## Matrices with square roots over fields of characteristic 2

Let $F$ be a field of characteristic 2. Compute the Jordan canonical form of a Jordan block $J$ of size $n$ and eigenvalue $\lambda$ over $F$. Characterize those matrices $A$ over $F$ which are squares; that is, characterize $A$ such that $A = B^2$ for some matrix $B$.

Let $J = [b_{i,j}]$ be the Jordan block with eigenvalue $\lambda$ and size $n$. That is, $b_{i,j} = \lambda$ if $j = i$, $1$ if $j = i+1$, and 0 otherwise. Now $J^2 = [\sum_k b_{i,k}b_{k,j}]$; if $k \neq i$ or $k \neq i+1$, then $b_{i,k} = 0$. Evidently then we have $(J^2)_{i,j} = \lambda^2$ if $j = i$, $1$ if $j = i+2$, and 0 otherwise, Noting that $2 = 0$. So $J^2 - \lambda^2 I = \begin{bmatrix} 0 & I \\ 0_2 & 0 \end{bmatrix}$, where $0_2$ is the $2 \times 2$ zero matrix and $I$ is the $(n-2) \times (n-2)$ identity matrix.

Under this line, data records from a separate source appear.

Organism: Mucilaginibacter gotjawali SA3-7, genome GCF_002355435.1 (Bacteroidota); 1 of 4 orthologous groups of one pathway present.

- TamB, Autotransporter translocation and assembly protein TamB (COG2911): MgSA37_RS04340 (WP_157750424.1, 1496 aa), MgSA37_RS17160 (WP_096353625.1, 1711 aa)
Not found in this genome: FhaC (COG2831), Hia (COG5295), EstA (COG5571)

Pathway or system: Type V secretion system.
Type V secretion system in Georhizobium profundi WS11

Genome GCF_003952725.1 (Alphaproteobacteria); 1 of 4 orthologous groups present.

- TamB, Autotransporter translocation and assembly protein TamB (COG2911): D5400_RS00550 (WP_126006650.1, 1544 aa)
Not found in this genome: FhaC (COG2831), Hia (COG5295), EstA (COG5571)
Type V secretion system in Bradyrhizobium japonicum USDA 6

Genome GCF_000284375.1 (Alphaproteobacteria); 2 of 4 orthologous groups present.

- FhaC, Two-partner (type Vb) secretion system  protein, HlyB/FhaC/ShlB/HecB family (COG2831): BJ6T_RS03480 (WP_014490900.1, 578 aa), BJ6T_RS31235 (WP_240537921.1, 553 aa)
- Hia, Type Vc autotransporter adhesin, Ata/Hia family (COG5295): BJ6T_RS03420 (WP_014490889.1, 473 aa)
Not found in this genome: TamB (COG2911), EstA (COG5571)
JAK-STAT signaling pathway - Mustela putorius furo (domestic ferret)
KEGG pathway mpuf04630
Organism: Mustela putorius furo (domestic ferret) (Eukaryotes > Animals > Mammals > Carnivora)
Class: Environmental Information Processing > Signal transduction

The Janus kinase/signal transducers and activators of transcription (JAK/STAT) pathway is one of a handful of pleiotropic cascades used to transduce a multitude of signals for development and homeostasis in animals, from humans to flies. In mammals, the JAK/STAT pathway is the principal signaling mechanism for a wide array of cytokines and growth factors. Following the binding of cytokines to their cognate receptor, STATs are activated by members of the JAK family of tyrosine kinases. Once activated, they dimerize and translocate to the nucleus and modulate the expression of target genes. In addition to the activation of STATs, JAKs mediate the recruitment of other molecules such as the MAP kinases, PI3 kinase etc. These molecules process downstream signals via the Ras-Raf-MAP kinase and PI3 kinase pathways which results in the activation of additional transcription factors.

Interactions and regulation (reference wiring, genes placed by orthology)
- Key: -> activation, -| inhibition, => induced expression, =| repressed expression, --- binding, -+- dissociation, ..> indirect effect, -/- lost interaction, ... state change.
- IL2 group (IL2, IL4, IL7, IL9, IL15, IL21, TSLP) -> the complex of IL2RA group (IL2RA, IL2RB, IL2RG, IL4R, IL7R, IL9R, IL15RA, IL21R, CRLF2) + JAK1/JAK3
- the complex of IL2RA group + JAK1/JAK3 -> STAT1 group (STAT1, STAT3, STAT5A, STAT5B, STAT6) (phosphorylation)
- STAT1 group ... STAT1 group
- STAT1 group => CISH; SOCS1 group (SOCS1, SOCS2, SOCS3, SOCS4, SOCS5, SOCS7, SOCS6); BCL2; BCL2L1; MCL1; PIM1; MYC; CCND1/CCND2/CCND3; CDKN1A; AOX1/101693479 [AOX]; GFAP
- CISH -| STAT1 group; STAT5A/STAT5B; STAT1/STAT3/STAT6; STAT3; STAT3/STAT4; STAT3/STAT5A/STAT5B; STAT1/STAT2; STAT1/STAT3
- STAT3 ... STAT3
- STAT3 => CISH; SOCS1 group; BCL2; BCL2L1; MCL1; PIM1; MYC; CCND1/CCND2/CCND3; CDKN1A; AOX1/101693479 [AOX]; GFAP
- SOCS1 group -| JAK1/JAK3; JAK2; the complex of JAK1/JAK2 + TYK2; the complex of JAK1/JAK3 + TYK2; the complex of JAK2 + TYK2; the complex of JAK1 + TYK2; JAK1/JAK2
- JAK1/JAK3 -> PTPN11/101688002 [PTPN11]; PIK3CD group (PIK3CD, PIK3CB, PIK3CA, PIK3R2, PIK3R3, PIK3R1) (phosphorylation)
- PIK3CD group -> AKT1/AKT3/AKT2 (indirect effect)
- AKT1/AKT3/AKT2 -> MTOR (indirect effect)
- the complex of JAK1/JAK3 + TYK2 -> PTPN11/101688002 [PTPN11]; PIK3CD group (phosphorylation)
- the complex of JAK1/JAK2 + TYK2 -> PTPN11/101688002 [PTPN11]; PIK3CD group (phosphorylation)
- JAK2 -> PTPN11/101688002 [PTPN11]; PIK3CD group (phosphorylation)
- the complex of JAK1 + TYK2 -> PTPN11/101688002 [PTPN11]; PIK3CD group (phosphorylation)
- the complex of JAK2 + TYK2 -> PTPN11/101688002 [PTPN11]; PIK3CD group (phosphorylation)
- JAK1/JAK2 -> PTPN11/101688002 [PTPN11]; PIK3CD group (phosphorylation)
- STAT1/STAT3/STAT6 ... STAT1/STAT3/STAT6
- STAT1/STAT3/STAT6 => CISH; SOCS1 group; BCL2; BCL2L1; MCL1; PIM1; MYC; CCND1/CCND2/CCND3; CDKN1A; AOX1/101693479 [AOX]; GFAP
- STAT5A/STAT5B ... STAT5A/STAT5B
- STAT5A/STAT5B => CISH; SOCS1 group; BCL2; BCL2L1; MCL1; PIM1; MYC; CCND1/CCND2/CCND3; CDKN1A; AOX1/101693479 [AOX]; GFAP
- STAT1/STAT2 ... STAT1/STAT2
- STAT1/STAT2 => CISH; SOCS1 group; BCL2; BCL2L1; MCL1; PIM1; MYC; CCND1/CCND2/CCND3; CDKN1A; AOX1/101693479 [AOX]; GFAP
- STAT3/STAT5A/STAT5B ... STAT3/STAT5A/STAT5B
- STAT3/STAT5A/STAT5B => CISH; SOCS1 group; BCL2; BCL2L1; MCL1; PIM1; MYC; CCND1/CCND2/CCND3; CDKN1A; AOX1/101693479 [AOX]; GFAP
- STAT3/STAT4 ... STAT3/STAT4
- STAT3/STAT4 => CISH; SOCS1 group; BCL2; BCL2L1; MCL1; PIM1; MYC; CCND1/CCND2/CCND3; CDKN1A; AOX1/101693479 [AOX]; GFAP
- STAT1/STAT3 ... STAT1/STAT3
- STAT1/STAT3 => CISH; SOCS1 group; BCL2; BCL2L1; MCL1; PIM1; MYC; CCND1/CCND2/CCND3; CDKN1A; AOX1/101693479 [AOX]; GFAP
- STAT1/STAT3 ... STAT1/STAT3
- STAT1/STAT3 => CISH; SOCS1 group; BCL2; BCL2L1; MCL1; PIM1; MYC; CCND1/CCND2/CCND3; CDKN1A; AOX1/101693479 [AOX]; GFAP
- PTPN2 -| JAK1/JAK3; JAK2; the complex of JAK1/JAK2 + TYK2; the complex of JAK1/JAK3 + TYK2; the complex of JAK2 + TYK2; the complex of JAK1 + TYK2; JAK1/JAK2 (dephosphorylation)
- PTPN6 -| JAK1/JAK3; JAK2; the complex of JAK1/JAK2 + TYK2; the complex of JAK1/JAK3 + TYK2; the complex of JAK2 + TYK2; the complex of JAK1 + TYK2; JAK1/JAK2 (dephosphorylation)
- STAM/STAM2 -> JAK1/JAK3; JAK2; the complex of JAK1/JAK2 + TYK2; the complex of JAK1/JAK3 + TYK2; the complex of JAK2 + TYK2; the complex of JAK1 + TYK2; JAK1/JAK2
- IL5/CSF2/101678790 [IL3] -> the complex of JAK2 + IL3RA group (IL3RA, IL5RA, CSF2RA, CSF2RB, 101683998 [CSF2RA])
- the complex of JAK2 + IL3RA group -> STAT5A/STAT5B (phosphorylation)
- IL6 group (IL6, IL11, IL13, IL27, IL31, OSM, LIF, CNTF, CTF1, CLCF1) -> the complex of JAK1/JAK2 + IL4R group (IL4R, IL6R, IL6ST, IL11RA, IL13RA1, IL13RA2, IL27RA, IL31RA, OSMR, LIFR, CNTFR) + TYK2
- the complex of JAK1/JAK2 + IL4R group + TYK2 -> STAT1/STAT3/STAT6 (phosphorylation)
- IL10 group (IL10, IL19, IL22, IL20, IL24, IL26) -> the complex of IL10RA group (IL10RA, IL10RB, IL20RA, IL20RB, IL22RA1, IL22RA2) + JAK1/JAK3 + TYK2
- the complex of IL10RA group + JAK1/JAK3 + TYK2 -> STAT3 (phosphorylation)
- PTPN2 -| STAT1 group; STAT5A/STAT5B; STAT1/STAT3/STAT6; STAT3; STAT3/STAT4; STAT3/STAT5A/STAT5B; STAT1/STAT2; STAT1/STAT3 (dephosphorylation)
- PIAS1 group (PIAS1, PIAS2, PIAS3, PIAS4) -| STAT1 group; STAT5A/STAT5B; STAT1/STAT3/STAT6; STAT3; STAT3/STAT4; STAT3/STAT5A/STAT5B; STAT1/STAT2; STAT1/STAT3
- IL12A/IL12B/IL23A -> the complex of JAK2 + IL12RB1/IL12RB2/IL23R + TYK2
- the complex of JAK2 + IL12RB1/IL12RB2/IL23R + TYK2 -> STAT3/STAT4 (phosphorylation)
- EPO group (EPO, PRL, THPO, CSF3, LEP, 101692325 [GH]) -> the complex of JAK2 + EPOR group (EPOR, GHR, PRLR, MPL, CSF3R, LEPR)
- the complex of JAK2 + EPOR group -> STAT3/STAT5A/STAT5B (phosphorylation)
- IFNB1 group (IFNB1, IFNE, IFNK, IFNL1, IFNL3, 101674940 [IFNA], 101675243 [IFNA], 101675758 [IFNA], 101676633 [IFNA], 101677422 [IFNA], 101678184 [IFNA], 101678496 [IFNA], 101678795 [IFNA], 101683200 [IFNA], 101684074 [IFNA], 101684365 [IFNA], 101684645 [IFNA], 101685546 [IFNA], 101686116 [IFNA], 101681310 [IFNL1], 101686395 [IFNW]) -> the complex of JAK1 + IFNAR1 group (IFNAR1, IFNAR2, IFNLR1, IL10RB) + TYK2
- the complex of JAK1 + IFNAR1 group + TYK2 -> STAT1/STAT2 (phosphorylation)
- CREBBP/EP300 -> STAT1 group; STAT5A/STAT5B; STAT1/STAT3/STAT6; STAT3; STAT3/STAT4; STAT3/STAT5A/STAT5B; STAT1/STAT2; STAT1/STAT3
- FHL1 ubiquitinates STAT1 group, STAT5A/STAT5B, STAT1/STAT3/STAT6, STAT3, STAT3/STAT4, STAT3/STAT5A/STAT5B, STAT1/STAT2 and STAT1/STAT3
- IFNG -> the complex of JAK1/JAK2 + IFNGR1/IFNGR2
- the complex of JAK1/JAK2 + IFNGR1/IFNGR2 -> STAT1/STAT3 (phosphorylation)
- EGF/PDGFA/PDGFB -> the complex of JAK1/JAK2 + EGFR/PDGFRA/PDGFRB
- the complex of JAK1/JAK2 + EGFR/PDGFRA/PDGFRB -> STAT1/STAT3 (phosphorylation)
- IRF9 --- STAT1/STAT2
- the complex of GRB2 + PTPN11/101688002 [PTPN11] -> SOS2/SOS1
- SOS2/SOS1 -> HRAS
- HRAS -> RAF1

Now let $v = \begin{bmatrix} V_1 \\ V_2 \end{bmatrix}$, where $V_1$ has dimension $2 \times 1$. Now $(J^2 - \lambda^2 I)v = \begin{bmatrix} V_2 \\ 0 \end{bmatrix}$. That is, $J^2 - \lambda^2 I$ ‘shifts’ the entries of $v$– so $e_{i+2} \mapsto e_i$ and $e_1, e_2 \mapsto 0$. In particular, the kernel of $J^2 - \lambda^2 I$ has dimension 2, so that by this previous exercise, the Jordan canonical form of $J^2$ has two blocks (both with eigenvalue $\lambda^2$.

Now $J^2 - \lambda^2 I = (J + \lambda I)(J - \lambda I)$ $= (J - \lambda I)^2$, since $F$ has characteristic 2. Note that $J-\lambda I$ has order $n$, since (evidently) we have $(J - \lambda I)e_{i+1} = e_i$ and $(J - \lambda I)e_1 = 0$. So $J-\lambda I$ has order $n$. If $n$ is even, then $(J^2 - \lambda^2 I)^{n/2} = 0$ while $(J^2 - \lambda^2 I)^{n/2-1} \neq 0$, and if $n$ is odd, then $(J^2-\lambda^2 I)^{(n+1)/2} = 0$ while $(J^2 - \lambda^2 I)^{(n+1)/2-1} \neq 0$. So the minimal polynomial of $J^2$ is $(x-\lambda^2)^{n/2}$ if $n$ is even and $(x-\lambda^2)^{(n+1)/2}$ if $n$ is odd.

So the Jordan canonical form of $J^2$ has two Jordan blocks with eigenvalue $\lambda^2$. If $n$ is even, these have size $n/2,n/2$, and if $n$ is odd, they have size $(n+1)/2, (n-1)/2$.

Now let $A$ be an arbitrary $n \times n$ matrix over $F$ (with eigenvalues in $F$). We claim that $A$ is a square if and only if the following hold.

1. The eigenvalues of $A$ are square in $F$
2. For each eigenvalue $\lambda$ of $A$, the Jordan blocks with eigenvalue $\lambda$ can be paired up so that the sizes of the blocks in each pair differ by 0 or 1.

To see the ‘if’ part, suppose $P^{-1}AP = \bigoplus H_i \oplus K_i$ is in Jordan canonical form, where $H_i$ and $K_i$ are Jordan blocks having the same eigenvalue $\lambda_i$ and whose sizes differ by 0 or 1. By the first half of this exercise, $H_i \oplus K_i$ is the Jordan canonical form of $J_i^2$, where $J_i$ is a Jordan block with eigenvalue $\sqrt{\lambda_i}$. Now $A$ is similar to the direct sum of these $J_i^2$, and so $Q^{-1}AQ = J^2$. Then $A = (Q^{-1}JQ)^2 = B^2$ is square.

Conversely, suppose $A = B^2$ is square, and say $P^{-1}BP = J$ is in Jordan canonical form. So $P^{-1}AP = J^2$. Letting $J_i$ denote the Jordan blocks of $J$, we have $P^{-1}AP = \bigoplus J_i^2$. The Jordan canonical form of $J_i^2$ has two blocks with eigenvalue $\lambda_i^2$ and whose sizes differ by 0 or 1, by the first half of this exercise. So the Jordan blocks of $A$ all have eigenvalues which are square in $F$ and can be paired so that the sizes in each pair differ by 0 or 1.